365 giorni, Libroarbitrio

Wisława Szymborska: la poetessa dello stupore – Fiori di pesco e pagine scritte di Martina Benigni

Per capire Wislawa Szymborska leggete Wislawa Szymborska - la Repubblica

“Non c’è vita
che almeno per un attimo
non sia stata immortale.”

(Dalla poesia “Sulla morte senza esagerare” di Wisława Szymborska)

Wisława Szymborska (1923-2012) è stata una celebre poetessa polacca, vincitrice del Premio Nobel per la letteratura nel 1996. Il comitato che le assegnò il Premio scrisse nella motivazione: “Per aver creato della poesia che tramite ironica precisione permette di mettere in luce il contesto storico e biologico in frammenti di realtà umana.” In effetti, la poesia della Szymborska fa pensare, emozionare e sorridere: più volte i suoi versi sono riusciti a strapparmi qualche risata dolce-amara, proprio perché l’ironia che li colora è brillante e piacevole, sembra di chiacchierare con quell’amico o quell’amica che sa sempre qual è la cosa giusta da dire e quando.

La sua giovinezza, a Cracovia, è segnata da eventi traumatici come la seconda guerra mondiale che la costringe, sotto Hitler, a studiare clandestinamente per ottenere il diploma, mentre sotto Stalin si vede negata la pubblicazione della sua prima raccolta di poesie, nel 1948, perché non in linea con i dettami del realismo socialista. Negli anni ’50, però, si iscrive al Partito Comunista, riscoprendone i valori e dedicandosi totalmente alla “causa”. La sua relazione con la politica, tuttavia, non fu affatto semplice ed in seguito, dopo aver lasciato il Partito, nella vita come nei versi, dirà: “Ho sempre guardato a tutta la sfera terrestre con la sensazione che ancora in altre parti del mondo si svolgono fatti terribili. Ma dopo una crisi profonda negli anni ’50 ho capito che la politica non è il mio elemento. Ho conosciuto gente molto intelligente per la quale tutta la vita intellettuale consisteva nel mediare su quello che aveva detto Gomulka ieri e oggi Gierek. Un’intera vita chiusa in un orizzonte così terribilmente ristretto. Così mi sono sforzata a scrivere versi che potessero superare questo orizzonte. Non mancano in essi le esperienze polacche. Se ad esempio fossi una poetessa olandese, la maggior parte dei miei versi non sarebbero stati scritti. Ma alcuni sarebbero stati scritti ugualmente, indipendentemente dal luogo dove sarei vissuta. Questa è una cosa importante secondo me”. 

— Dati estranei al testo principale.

Lactobacillus manihotivorans DSM 13343 = JCM 12514 (Tjmoutinho/Lactobacillus): Fatty acid biosynthesis
Organism: Lacticaseibacillus manihotivorans DSM 13343 = JCM 12514
11 reactions and 7 genes.
The model file names no subsystems; reactions are grouped by the subsystem or pathway that their identifiers have in BiGG, VMH, KEGG or MetaCyc.

1. [Acyl-carrier-protein] acetyltransferase
   CoA + H+ + hexadecanoyl-acp <-> Palmitoyl-CoA + ACP  (cytosol)
   Genes: 1423769_._3_._peg_._3672 or 1423769_._3_._peg_._3858

2. Malonyl-CoA:[acyl-carrier-protein] S-malonyltransferase, EC 2.3.1.39, 2.3.1.85, 2.3.1.86
   H+ + Malonyl-CoA + ACP <-> CoA + Malonyl-acyl-carrierprotein-  (cytosol)
   Genes: 1423769_._3_._peg_._3672 or 1423769_._3_._peg_._3858

3. butyryl-[acyl-carrier protein]:malonyl-[acyl-carrier-protein] C-acyltransferase (decarboxylating), EC 2.3.1.179, 2.3.1.180, 2.3.1.41
   Butyryl-ACP + Malonyl-acyl-carrierprotein- -> CO2 + 3-Oxohexanoyl-[acp] + ACP  (cytosol)
   Genes: (1423769_._3_._peg_._3853 or 1423769_._3_._peg_._3854) and (1423769_._3_._peg_._3862 or 1423769_._3_._peg_._3863)

4. acetyl-CoA:[acyl-carrier-protein] S-acetyltransferase, EC 2.3.1.179, 2.3.1.180, 2.3.1.38
   Acetyl-CoA + ACP <-> CoA + Acetyl-ACP  (cytosol)
   Genes: (1423769_._3_._peg_._3853 or 1423769_._3_._peg_._3854) and (1423769_._3_._peg_._3862 or 1423769_._3_._peg_._3863)

5. Acyl-[acyl-carrier-protein]:malonyl-[acyl-carrier-protein] C-acyltransferase (decarboxylating), EC 2.3.1.179, 2.3.1.180, 2.3.1.41
   Malonyl-acyl-carrierprotein- + Acetyl-ACP -> CO2 + Acetoacetyl-ACP + ACP  (cytosol)
   Genes: (1423769_._3_._peg_._3853 or 1423769_._3_._peg_._3854) and (1423769_._3_._peg_._3862 or 1423769_._3_._peg_._3863)

6. hexanoyl-[acyl-carrier protein]:malonyl-[acyl-carrier-protein] C-acyltransferase (decarboxylating), EC 2.3.1.179, 2.3.1.180, 2.3.1.41
   H+ + Hexanoyl-ACP + Malonyl-acyl-carrierprotein- -> CO2 + 3-oxooctanoyl-acp + ACP  (cytosol)
   Genes: (1423769_._3_._peg_._3853 or 1423769_._3_._peg_._3854) and (1423769_._3_._peg_._3862 or 1423769_._3_._peg_._3863)

7. Decanoyl-[acyl-carrier protein]:malonyl-[acyl-carrier-protein] C-acyltransferase (decarboxylating), EC 2.3.1.179, 2.3.1.180, 2.3.1.41
   Decanoyl-ACP + Malonyl-acyl-carrierprotein- -> CO2 + 3-oxododecanoyl-acp + ACP  (cytosol)
   Genes: (1423769_._3_._peg_._3853 or 1423769_._3_._peg_._3854) and (1423769_._3_._peg_._3862 or 1423769_._3_._peg_._3863)

8. dodecanoyl-[acyl-carrier-protein]:malonyl-[acyl-carrier-protein] C-acyltransferase (decarboxylating), EC 2.3.1.179, 2.3.1.180, 2.3.1.41
   Dodecanoyl-ACP + Malonyl-acyl-carrierprotein- -> CO2 + 3-oxotetradecanoyl-acp + ACP  (cytosol)
   Genes: (1423769_._3_._peg_._3853 or 1423769_._3_._peg_._3854) and (1423769_._3_._peg_._3862 or 1423769_._3_._peg_._3863)

9. Tetradecanoyl-[acyl-carrier protein]:malonyl-[acyl-carrier-protein] C-acyltransferase (decarboxylating), EC 2.3.1.179, 2.3.1.180, 2.3.1.41
   Myristoyl-ACP + Malonyl-acyl-carrierprotein- -> CO2 + 3-oxohexadecanoyl-acp + ACP  (cytosol)
   Genes: (1423769_._3_._peg_._3853 or 1423769_._3_._peg_._3854) and (1423769_._3_._peg_._3862 or 1423769_._3_._peg_._3863)

10. Octanoyl-[acyl-carrier protein]:malonyl-[acyl-carrier-protein] C-acyltransferase (decarboxylating), EC 2.3.1.179, 2.3.1.180, 2.3.1.41
   Octanoyl-ACP + Malonyl-acyl-carrierprotein- -> CO2 + 3-oxodecanoyl-acp + ACP  (cytosol)
   Genes: (1423769_._3_._peg_._3853 or 1423769_._3_._peg_._3854) and (1423769_._3_._peg_._3862 or 1423769_._3_._peg_._3863)

11. Palmitate:CoA ligase (AMP-forming), EC 6.2.1.3
   ATP + CoA + Palmitate -> PPi + AMP + H+ + Palmitoyl-CoA  (cytosol)
   Genes: 1423769_._3_._peg_._4337
One subsystem of 2702.168 (emmamglass/bacterialvaginosis_interactions), a genome-scale metabolic model of Gardnerella vaginalis: 10 reactions and 13 genes.
The model file names no subsystems; reactions are grouped by the subsystem or pathway that their identifiers have in BiGG, VMH, KEGG or MetaCyc.

- Nicotinamide ribonucleotide + H2O <=> NH3 + Nicotinate ribonucleotide in the cytosol. Nicotinamide-D-ribonucleotide amidohydrolase (EC 3.5.1.42), encoded by gvg:HMPREF0421_20869.
- ATP + Nicotinate ribonucleotide => PPi + Deamido-NAD in the cytosol. Atp:Nicotinamide-Nucleotide Adenylyltransferase, Nucleus (EC 2.7.7.1, 2.7.7.18), encoded by mul:MUL_3692 or gvg:HMPREF0421_20862.
- L-Glutamine + Deamido-NAD + H2O + ATP => NAD + AMP + L-Glutamate + PPi + 2 H+ in the cytosol. Nad(+) Synthase (Glutamine-Hydrolysing) (EC 6.3.5.1), encoded by gvh:HMPREF9231_0920.
- H2O + Nicotinate ribonucleotide => Nicotinate D-ribonucleoside + Phosphate in the cytosol. Nicotinate D-ribonucleotide phosphohydrolase (EC 3.1.3.5), encoded by bih:BIP78_1623.
- PPi + Nicotinate ribonucleotide <=> PRPP + Niacin in the cytosol. Nicotinate Phosphoribosyltransferase (EC 2.4.2.11), encoded by aaxa:NCTC10138_01451 or gvh:HMPREF9231_0401.
- Nicotinamide + H2O <=> Niacin + NH3 in the cytosol. Nicotinamidase (EC 3.5.1.19, 3.5.1.4), encoded by tep:TepRe1_1603.
- ATP + Nicotinamide ribonucleotide <=> NAD + PPi in the cytosol. Atp:Nicotinamide-Nucleotide Adenylyltransferase, Nucleus (EC 2.7.7.1, 2.7.7.18), encoded by mul:MUL_3692 or gvg:HMPREF0421_20862.
- ATP + NAD <=> NADP + ADP + H+ in the cytosol. Rxnbwi-19.X (EC 2.7.1.23), encoded by gvg:HMPREF0421_20594.
- H2O + Nicotinamide ribonucleotide <=> Phosphate + N-Ribosylnicotinamide in the cytosol. Nicotinamide ribonucleotide phosphohydrolase (EC 3.1.3.5), encoded by bih:BIP78_1623.
- N-Ribosylnicotinamide + H2O => beta-D-Ribofuranose + H+ + Nicotinamide in the cytosol. N-ribosylnicotinamide ribohydrolase (EC 3.2.2.-, 3.2.2.1), encoded by gva:HMPREF0424_1044 or bbv:HMPREF9228_1466 or gvg:HMPREF0421_21146 or gvh:HMPREF9231_1032.

Genes: gvh:HMPREF9231_0920, gvg:HMPREF0421_20869, tep:TepRe1_1603, gva:HMPREF0424_1044, bbv:HMPREF9228_1466, gvg:HMPREF0421_21146, gvh:HMPREF9231_1032, mul:MUL_3692, gvg:HMPREF0421_20862, gvg:HMPREF0421_20594, bih:BIP78_1623, aaxa:NCTC10138_01451, gvh:HMPREF9231_0401

Subsystem: Nicotinate and nicotinamide metabolism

Il successo delle sue poesie, già prima del Nobel, è dovuto soprattutto all’universalità dei temi trattati, dei dubbi che confessa a sé stessa e chi legge, nonché alla semplicità delle immagini che cuce con la stessa delicatezza di una nonna che, paziente, prepara un maglioncino al nipote o alla nipote. Troviamo un esempio di questa abbacinante semplicità in versi come i seguenti: “Piace-/ ma piace anche la pasta in brodo;/ piacciono i complimenti e il colore azzurro, / piace una vecchia sciarpa, / piace averla vinta, / piace accarezzare un cane.” Una semplicità che si accompagna alla lucida consapevolezza della finitezza materiale di tutte le cose, nella quale però risiede una bellezza unica, che gli Dei ci invidiano da sempre: “Ci sei- perciò devi passare./ Passerai- e qui sta la bellezza.”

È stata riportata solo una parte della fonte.